> **Records for the task**:
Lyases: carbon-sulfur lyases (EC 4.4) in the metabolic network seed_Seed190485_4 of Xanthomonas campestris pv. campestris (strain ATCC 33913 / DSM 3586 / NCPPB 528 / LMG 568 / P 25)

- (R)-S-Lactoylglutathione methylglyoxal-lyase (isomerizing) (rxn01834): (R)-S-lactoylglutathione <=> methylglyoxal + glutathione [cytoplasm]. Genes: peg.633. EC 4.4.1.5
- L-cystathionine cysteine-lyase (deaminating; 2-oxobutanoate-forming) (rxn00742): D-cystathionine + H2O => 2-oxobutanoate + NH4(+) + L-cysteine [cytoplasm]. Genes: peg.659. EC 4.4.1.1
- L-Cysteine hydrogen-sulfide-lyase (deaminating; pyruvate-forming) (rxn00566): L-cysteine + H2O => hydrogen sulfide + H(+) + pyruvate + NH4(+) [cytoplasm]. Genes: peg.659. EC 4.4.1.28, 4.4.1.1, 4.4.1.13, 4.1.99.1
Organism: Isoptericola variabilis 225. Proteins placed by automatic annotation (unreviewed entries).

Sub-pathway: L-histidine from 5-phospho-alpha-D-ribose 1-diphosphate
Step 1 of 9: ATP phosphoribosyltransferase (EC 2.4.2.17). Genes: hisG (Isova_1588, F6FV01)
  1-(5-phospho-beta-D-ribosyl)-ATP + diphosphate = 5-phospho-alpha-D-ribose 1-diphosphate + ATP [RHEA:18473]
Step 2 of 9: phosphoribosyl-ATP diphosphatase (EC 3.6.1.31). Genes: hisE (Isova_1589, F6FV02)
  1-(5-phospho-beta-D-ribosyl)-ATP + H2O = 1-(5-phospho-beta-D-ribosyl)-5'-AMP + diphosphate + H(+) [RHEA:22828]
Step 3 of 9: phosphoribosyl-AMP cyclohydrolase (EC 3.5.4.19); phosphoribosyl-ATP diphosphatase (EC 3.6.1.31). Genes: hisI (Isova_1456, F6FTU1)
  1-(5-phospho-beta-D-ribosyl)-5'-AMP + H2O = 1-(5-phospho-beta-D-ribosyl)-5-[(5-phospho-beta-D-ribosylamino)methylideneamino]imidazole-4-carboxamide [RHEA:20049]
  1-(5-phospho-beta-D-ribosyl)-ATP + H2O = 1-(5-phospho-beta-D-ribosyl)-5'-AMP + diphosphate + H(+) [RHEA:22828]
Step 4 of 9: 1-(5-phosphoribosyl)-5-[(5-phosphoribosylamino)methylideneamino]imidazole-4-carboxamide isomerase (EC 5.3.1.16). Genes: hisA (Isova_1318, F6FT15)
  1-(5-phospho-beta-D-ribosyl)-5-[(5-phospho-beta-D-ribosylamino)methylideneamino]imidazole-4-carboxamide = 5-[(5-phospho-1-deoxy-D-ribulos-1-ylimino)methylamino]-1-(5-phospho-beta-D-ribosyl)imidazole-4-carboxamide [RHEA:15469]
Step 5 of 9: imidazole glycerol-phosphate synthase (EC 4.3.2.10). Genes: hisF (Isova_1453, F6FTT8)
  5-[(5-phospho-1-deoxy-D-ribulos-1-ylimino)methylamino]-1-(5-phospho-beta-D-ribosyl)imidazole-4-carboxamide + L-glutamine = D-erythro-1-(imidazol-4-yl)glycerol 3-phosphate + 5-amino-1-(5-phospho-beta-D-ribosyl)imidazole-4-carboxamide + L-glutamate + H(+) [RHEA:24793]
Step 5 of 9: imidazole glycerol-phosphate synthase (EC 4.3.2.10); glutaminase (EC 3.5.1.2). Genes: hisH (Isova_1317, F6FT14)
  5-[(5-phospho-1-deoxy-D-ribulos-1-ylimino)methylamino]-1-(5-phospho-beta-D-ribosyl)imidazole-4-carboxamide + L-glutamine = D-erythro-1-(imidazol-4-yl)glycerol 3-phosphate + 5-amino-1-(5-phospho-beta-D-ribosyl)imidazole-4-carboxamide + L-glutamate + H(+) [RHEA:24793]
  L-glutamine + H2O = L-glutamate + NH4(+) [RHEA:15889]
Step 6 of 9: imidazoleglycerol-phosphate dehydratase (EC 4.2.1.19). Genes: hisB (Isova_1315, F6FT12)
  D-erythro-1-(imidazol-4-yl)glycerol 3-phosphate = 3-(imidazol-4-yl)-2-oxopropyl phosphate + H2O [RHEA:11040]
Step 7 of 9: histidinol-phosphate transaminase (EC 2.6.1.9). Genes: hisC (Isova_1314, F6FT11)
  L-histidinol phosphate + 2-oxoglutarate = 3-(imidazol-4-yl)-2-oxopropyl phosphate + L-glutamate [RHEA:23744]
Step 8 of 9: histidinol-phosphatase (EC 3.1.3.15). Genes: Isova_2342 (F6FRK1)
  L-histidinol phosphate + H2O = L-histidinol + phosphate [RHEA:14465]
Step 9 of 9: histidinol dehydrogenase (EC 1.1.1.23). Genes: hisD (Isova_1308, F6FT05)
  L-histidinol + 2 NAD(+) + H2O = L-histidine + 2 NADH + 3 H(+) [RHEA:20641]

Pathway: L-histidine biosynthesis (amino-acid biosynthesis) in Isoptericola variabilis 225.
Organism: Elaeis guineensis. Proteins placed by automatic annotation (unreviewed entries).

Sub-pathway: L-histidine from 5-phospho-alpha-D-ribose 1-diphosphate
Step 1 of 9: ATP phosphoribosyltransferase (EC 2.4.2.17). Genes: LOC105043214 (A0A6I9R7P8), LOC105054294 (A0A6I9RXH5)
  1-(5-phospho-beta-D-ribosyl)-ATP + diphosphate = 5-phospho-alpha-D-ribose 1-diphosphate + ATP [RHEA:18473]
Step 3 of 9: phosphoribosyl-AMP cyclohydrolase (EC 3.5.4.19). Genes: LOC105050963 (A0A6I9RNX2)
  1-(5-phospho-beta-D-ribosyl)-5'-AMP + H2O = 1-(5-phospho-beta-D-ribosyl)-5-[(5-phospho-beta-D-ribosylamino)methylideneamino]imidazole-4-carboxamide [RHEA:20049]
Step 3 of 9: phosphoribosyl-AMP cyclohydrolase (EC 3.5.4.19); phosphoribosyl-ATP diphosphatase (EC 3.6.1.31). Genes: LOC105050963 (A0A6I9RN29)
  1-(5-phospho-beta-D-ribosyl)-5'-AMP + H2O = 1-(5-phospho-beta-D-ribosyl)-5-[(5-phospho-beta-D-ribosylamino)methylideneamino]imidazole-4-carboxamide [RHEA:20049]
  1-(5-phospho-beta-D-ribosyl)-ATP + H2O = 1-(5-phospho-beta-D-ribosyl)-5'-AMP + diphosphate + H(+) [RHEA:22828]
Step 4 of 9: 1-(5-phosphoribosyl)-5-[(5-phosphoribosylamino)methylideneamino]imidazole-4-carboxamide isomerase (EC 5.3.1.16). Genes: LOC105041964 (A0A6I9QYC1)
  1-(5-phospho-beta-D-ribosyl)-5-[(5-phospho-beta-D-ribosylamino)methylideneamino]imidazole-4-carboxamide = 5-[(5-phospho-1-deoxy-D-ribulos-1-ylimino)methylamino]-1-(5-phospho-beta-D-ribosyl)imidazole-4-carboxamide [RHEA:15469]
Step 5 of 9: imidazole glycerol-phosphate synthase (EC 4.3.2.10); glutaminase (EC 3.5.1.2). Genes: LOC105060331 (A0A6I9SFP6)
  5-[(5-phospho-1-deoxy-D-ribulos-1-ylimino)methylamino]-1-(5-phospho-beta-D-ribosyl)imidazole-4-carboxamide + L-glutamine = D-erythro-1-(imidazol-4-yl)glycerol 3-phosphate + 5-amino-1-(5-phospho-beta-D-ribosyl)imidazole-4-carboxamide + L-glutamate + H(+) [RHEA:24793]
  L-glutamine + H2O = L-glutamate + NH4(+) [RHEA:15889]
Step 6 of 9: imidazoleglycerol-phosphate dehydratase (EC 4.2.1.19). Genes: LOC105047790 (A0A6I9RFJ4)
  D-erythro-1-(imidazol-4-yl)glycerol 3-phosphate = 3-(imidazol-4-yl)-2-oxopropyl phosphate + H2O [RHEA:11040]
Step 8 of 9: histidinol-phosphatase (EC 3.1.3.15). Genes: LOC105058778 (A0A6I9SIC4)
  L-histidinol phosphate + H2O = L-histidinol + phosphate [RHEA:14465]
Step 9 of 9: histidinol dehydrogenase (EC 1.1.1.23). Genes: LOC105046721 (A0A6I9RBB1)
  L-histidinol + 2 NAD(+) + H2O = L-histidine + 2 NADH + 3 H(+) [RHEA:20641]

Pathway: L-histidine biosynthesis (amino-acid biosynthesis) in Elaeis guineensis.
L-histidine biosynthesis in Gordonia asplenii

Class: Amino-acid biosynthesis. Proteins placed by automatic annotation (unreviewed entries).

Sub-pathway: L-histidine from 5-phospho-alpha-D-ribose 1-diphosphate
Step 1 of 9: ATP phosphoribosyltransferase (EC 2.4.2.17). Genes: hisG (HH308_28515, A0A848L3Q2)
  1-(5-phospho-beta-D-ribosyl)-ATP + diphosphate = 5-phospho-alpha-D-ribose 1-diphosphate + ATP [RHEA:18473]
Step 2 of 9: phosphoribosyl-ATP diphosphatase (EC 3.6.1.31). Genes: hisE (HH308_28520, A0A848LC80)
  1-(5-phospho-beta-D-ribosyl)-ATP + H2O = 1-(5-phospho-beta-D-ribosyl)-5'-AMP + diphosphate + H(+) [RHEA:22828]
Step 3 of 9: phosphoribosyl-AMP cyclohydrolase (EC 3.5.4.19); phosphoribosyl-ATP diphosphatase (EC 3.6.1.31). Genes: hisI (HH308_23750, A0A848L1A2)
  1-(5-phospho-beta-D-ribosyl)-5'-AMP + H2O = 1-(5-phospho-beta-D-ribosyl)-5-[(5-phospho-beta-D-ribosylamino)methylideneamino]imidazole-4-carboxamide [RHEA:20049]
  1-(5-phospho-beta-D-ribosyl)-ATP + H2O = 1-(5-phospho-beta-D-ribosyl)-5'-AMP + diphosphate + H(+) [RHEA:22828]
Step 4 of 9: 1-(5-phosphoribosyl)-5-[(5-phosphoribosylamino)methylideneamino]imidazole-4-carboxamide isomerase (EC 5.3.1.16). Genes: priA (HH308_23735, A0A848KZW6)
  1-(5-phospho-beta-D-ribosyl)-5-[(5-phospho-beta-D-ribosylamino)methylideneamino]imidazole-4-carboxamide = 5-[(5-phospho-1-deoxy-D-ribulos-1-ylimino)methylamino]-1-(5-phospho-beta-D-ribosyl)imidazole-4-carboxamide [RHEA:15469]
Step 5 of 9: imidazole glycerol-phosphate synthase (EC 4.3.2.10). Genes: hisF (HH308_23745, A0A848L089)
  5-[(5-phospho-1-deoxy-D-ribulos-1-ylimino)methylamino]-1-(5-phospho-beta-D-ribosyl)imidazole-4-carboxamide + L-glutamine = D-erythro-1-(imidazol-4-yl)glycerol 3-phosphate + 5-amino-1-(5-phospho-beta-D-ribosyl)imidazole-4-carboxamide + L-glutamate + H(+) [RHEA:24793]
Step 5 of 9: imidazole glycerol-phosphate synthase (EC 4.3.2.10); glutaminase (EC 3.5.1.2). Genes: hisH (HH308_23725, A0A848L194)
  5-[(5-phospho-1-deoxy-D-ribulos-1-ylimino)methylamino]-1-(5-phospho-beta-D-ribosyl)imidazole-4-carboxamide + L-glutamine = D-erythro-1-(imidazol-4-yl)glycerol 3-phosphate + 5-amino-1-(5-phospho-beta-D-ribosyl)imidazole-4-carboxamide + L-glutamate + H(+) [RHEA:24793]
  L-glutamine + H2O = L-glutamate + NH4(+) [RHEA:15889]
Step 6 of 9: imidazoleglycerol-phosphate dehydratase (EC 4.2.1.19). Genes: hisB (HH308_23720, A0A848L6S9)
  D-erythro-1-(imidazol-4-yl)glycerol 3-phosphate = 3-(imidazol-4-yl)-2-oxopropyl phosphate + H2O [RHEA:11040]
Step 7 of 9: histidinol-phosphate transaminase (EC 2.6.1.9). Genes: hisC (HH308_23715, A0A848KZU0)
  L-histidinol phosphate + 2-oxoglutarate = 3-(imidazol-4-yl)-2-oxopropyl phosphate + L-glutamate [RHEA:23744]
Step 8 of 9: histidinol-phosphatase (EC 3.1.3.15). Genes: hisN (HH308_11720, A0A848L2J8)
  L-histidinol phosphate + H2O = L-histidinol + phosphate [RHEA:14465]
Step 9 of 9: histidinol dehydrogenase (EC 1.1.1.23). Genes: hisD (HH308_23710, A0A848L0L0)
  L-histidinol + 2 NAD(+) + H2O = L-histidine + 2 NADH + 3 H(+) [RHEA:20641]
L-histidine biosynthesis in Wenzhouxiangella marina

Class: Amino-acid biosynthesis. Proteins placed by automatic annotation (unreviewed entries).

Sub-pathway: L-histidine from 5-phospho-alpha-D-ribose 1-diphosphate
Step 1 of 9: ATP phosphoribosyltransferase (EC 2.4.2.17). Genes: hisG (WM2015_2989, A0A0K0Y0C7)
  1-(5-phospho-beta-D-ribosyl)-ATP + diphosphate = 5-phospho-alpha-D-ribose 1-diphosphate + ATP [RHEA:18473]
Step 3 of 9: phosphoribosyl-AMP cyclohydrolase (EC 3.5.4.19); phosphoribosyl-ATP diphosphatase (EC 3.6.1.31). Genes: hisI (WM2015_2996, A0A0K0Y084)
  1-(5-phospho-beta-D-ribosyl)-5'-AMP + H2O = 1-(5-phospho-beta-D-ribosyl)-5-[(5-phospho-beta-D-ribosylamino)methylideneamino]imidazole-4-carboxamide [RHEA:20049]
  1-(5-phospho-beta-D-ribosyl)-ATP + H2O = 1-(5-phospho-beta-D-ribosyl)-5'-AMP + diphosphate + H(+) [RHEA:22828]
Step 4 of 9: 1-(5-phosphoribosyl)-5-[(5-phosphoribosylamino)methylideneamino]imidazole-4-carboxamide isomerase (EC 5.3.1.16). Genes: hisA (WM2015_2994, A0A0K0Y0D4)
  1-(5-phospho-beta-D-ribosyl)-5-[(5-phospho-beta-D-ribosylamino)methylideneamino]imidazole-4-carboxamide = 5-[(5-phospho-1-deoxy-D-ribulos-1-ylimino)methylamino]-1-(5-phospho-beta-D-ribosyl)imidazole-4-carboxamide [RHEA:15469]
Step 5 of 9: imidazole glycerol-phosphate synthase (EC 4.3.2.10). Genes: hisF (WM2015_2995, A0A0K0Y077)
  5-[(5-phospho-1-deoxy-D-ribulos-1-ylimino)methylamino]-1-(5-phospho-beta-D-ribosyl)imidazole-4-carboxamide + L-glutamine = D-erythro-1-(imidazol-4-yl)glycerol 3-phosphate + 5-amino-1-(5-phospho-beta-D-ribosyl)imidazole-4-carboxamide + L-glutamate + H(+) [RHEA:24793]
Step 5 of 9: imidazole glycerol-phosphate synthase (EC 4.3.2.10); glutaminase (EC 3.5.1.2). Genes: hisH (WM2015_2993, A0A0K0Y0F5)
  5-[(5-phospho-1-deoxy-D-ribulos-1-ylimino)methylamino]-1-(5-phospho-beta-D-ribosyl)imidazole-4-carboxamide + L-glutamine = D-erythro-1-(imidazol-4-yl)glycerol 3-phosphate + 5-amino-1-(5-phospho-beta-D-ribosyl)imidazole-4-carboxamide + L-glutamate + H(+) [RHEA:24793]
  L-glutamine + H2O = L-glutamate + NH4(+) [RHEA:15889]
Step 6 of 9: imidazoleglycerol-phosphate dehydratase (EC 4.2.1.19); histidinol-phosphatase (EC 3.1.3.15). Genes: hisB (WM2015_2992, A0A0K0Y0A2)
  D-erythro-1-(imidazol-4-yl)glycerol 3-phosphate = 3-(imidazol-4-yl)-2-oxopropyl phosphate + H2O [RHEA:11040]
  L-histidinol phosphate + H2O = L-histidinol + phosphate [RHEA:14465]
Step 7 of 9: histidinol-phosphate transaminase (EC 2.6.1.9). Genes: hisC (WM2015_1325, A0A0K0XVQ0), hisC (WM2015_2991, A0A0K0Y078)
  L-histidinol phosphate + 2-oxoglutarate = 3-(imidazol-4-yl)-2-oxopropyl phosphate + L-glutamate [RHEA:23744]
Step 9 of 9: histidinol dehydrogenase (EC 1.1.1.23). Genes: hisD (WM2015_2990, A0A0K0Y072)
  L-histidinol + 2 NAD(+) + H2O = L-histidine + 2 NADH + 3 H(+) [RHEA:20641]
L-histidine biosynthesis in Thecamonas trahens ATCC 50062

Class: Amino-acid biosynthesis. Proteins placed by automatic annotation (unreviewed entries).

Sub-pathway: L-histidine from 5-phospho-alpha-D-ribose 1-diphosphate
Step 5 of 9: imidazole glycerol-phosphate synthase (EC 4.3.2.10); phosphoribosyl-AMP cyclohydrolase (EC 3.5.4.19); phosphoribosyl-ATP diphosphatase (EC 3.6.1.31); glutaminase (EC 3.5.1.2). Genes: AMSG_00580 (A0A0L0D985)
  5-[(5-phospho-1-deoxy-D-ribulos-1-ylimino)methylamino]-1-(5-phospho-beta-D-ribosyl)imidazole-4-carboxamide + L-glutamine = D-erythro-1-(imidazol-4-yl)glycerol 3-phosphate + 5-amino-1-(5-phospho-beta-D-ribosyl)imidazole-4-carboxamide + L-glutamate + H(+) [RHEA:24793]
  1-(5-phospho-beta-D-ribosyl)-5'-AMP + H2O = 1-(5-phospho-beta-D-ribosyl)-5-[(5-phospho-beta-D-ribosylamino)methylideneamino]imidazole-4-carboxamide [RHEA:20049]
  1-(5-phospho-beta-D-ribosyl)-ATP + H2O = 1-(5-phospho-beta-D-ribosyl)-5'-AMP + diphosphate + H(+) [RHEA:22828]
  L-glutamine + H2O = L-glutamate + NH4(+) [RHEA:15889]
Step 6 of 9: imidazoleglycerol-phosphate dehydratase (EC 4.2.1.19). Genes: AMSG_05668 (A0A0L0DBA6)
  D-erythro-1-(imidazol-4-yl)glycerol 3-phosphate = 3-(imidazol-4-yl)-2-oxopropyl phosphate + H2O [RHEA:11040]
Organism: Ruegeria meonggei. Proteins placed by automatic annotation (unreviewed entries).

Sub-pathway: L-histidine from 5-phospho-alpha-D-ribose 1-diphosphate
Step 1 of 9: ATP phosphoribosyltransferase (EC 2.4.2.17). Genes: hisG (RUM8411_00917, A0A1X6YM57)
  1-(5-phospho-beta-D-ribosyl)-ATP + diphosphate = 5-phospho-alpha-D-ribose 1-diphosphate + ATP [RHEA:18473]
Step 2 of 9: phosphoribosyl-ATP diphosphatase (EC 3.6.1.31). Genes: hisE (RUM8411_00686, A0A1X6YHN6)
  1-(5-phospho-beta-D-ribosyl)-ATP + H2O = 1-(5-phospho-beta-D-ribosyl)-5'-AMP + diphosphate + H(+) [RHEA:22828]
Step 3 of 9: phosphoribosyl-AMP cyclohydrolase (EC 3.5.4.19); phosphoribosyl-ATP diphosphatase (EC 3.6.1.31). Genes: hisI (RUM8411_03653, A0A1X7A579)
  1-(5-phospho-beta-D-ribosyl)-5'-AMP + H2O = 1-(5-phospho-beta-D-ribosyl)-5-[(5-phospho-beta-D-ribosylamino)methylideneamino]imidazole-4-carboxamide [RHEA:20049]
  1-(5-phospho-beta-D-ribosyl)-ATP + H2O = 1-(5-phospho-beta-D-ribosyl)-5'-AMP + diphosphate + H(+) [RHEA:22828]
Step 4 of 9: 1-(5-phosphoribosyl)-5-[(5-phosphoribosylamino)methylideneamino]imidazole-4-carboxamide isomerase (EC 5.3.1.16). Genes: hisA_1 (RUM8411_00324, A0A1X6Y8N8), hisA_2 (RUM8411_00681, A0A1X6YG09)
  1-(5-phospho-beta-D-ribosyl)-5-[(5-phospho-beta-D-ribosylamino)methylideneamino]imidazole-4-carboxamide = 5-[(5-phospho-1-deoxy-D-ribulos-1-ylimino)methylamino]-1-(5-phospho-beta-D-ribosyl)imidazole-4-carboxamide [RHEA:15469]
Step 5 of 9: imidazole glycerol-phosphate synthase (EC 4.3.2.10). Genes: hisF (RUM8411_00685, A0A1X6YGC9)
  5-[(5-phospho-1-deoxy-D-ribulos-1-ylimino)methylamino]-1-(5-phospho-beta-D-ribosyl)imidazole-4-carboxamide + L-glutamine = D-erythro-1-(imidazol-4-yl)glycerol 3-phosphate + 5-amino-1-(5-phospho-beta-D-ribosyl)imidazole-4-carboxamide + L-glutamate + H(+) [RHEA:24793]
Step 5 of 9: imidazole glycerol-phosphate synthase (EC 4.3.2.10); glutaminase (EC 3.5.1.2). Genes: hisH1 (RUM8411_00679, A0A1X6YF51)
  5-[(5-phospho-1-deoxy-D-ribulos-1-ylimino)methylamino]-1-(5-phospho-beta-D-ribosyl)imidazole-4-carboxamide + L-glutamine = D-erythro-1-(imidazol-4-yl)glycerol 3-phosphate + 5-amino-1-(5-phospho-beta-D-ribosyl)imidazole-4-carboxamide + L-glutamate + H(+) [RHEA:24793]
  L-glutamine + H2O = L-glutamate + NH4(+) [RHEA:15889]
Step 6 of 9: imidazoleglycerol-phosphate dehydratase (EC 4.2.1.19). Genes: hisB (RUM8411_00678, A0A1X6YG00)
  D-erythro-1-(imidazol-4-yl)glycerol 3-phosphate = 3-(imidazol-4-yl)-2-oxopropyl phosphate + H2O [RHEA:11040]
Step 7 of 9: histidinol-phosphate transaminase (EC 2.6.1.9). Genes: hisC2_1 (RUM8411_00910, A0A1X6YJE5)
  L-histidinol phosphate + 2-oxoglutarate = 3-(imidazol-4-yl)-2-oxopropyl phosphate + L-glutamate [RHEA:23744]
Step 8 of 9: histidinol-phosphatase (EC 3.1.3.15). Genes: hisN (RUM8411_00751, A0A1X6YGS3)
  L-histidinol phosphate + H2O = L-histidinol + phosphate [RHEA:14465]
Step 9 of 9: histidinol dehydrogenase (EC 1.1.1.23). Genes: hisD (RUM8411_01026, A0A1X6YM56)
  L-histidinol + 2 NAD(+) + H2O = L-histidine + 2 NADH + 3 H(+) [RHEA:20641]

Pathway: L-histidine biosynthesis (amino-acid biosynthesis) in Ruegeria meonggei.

> **Goal of the exercise**:
Repeat every line exactly, starting with the first line of the entries, and stop once the line containing "hisI (Isova_1456, F6FTU1)" has been given.

> **Written answer**:
Lyases: carbon-sulfur lyases (EC 4.4) in the metabolic network seed_Seed190485_4 of Xanthomonas campestris pv. campestris (strain ATCC 33913 / DSM 3586 / NCPPB 528 / LMG 568 / P 25)

- (R)-S-Lactoylglutathione methylglyoxal-lyase (isomerizing) (rxn01834): (R)-S-lactoylglutathione <=> methylglyoxal + glutathione [cytoplasm]. Genes: peg.633. EC 4.4.1.5
- L-cystathionine cysteine-lyase (deaminating; 2-oxobutanoate-forming) (rxn00742): D-cystathionine + H2O => 2-oxobutanoate + NH4(+) + L-cysteine [cytoplasm]. Genes: peg.659. EC 4.4.1.1
- L-Cysteine hydrogen-sulfide-lyase (deaminating; pyruvate-forming) (rxn00566): L-cysteine + H2O => hydrogen sulfide + H(+) + pyruvate + NH4(+) [cytoplasm]. Genes: peg.659. EC 4.4.1.28, 4.4.1.1, 4.4.1.13, 4.1.99.1
Organism: Isoptericola variabilis 225. Proteins placed by automatic annotation (unreviewed entries).

Sub-pathway: L-histidine from 5-phospho-alpha-D-ribose 1-diphosphate
Step 1 of 9: ATP phosphoribosyltransferase (EC 2.4.2.17). Genes: hisG (Isova_1588, F6FV01)
  1-(5-phospho-beta-D-ribosyl)-ATP + diphosphate = 5-phospho-alpha-D-ribose 1-diphosphate + ATP [RHEA:18473]
Step 2 of 9: phosphoribosyl-ATP diphosphatase (EC 3.6.1.31). Genes: hisE (Isova_1589, F6FV02)
  1-(5-phospho-beta-D-ribosyl)-ATP + H2O = 1-(5-phospho-beta-D-ribosyl)-5'-AMP + diphosphate + H(+) [RHEA:22828]
Step 3 of 9: phosphoribosyl-AMP cyclohydrolase (EC 3.5.4.19); phosphoribosyl-ATP diphosphatase (EC 3.6.1.31). Genes: hisI (Isova_1456, F6FTU1)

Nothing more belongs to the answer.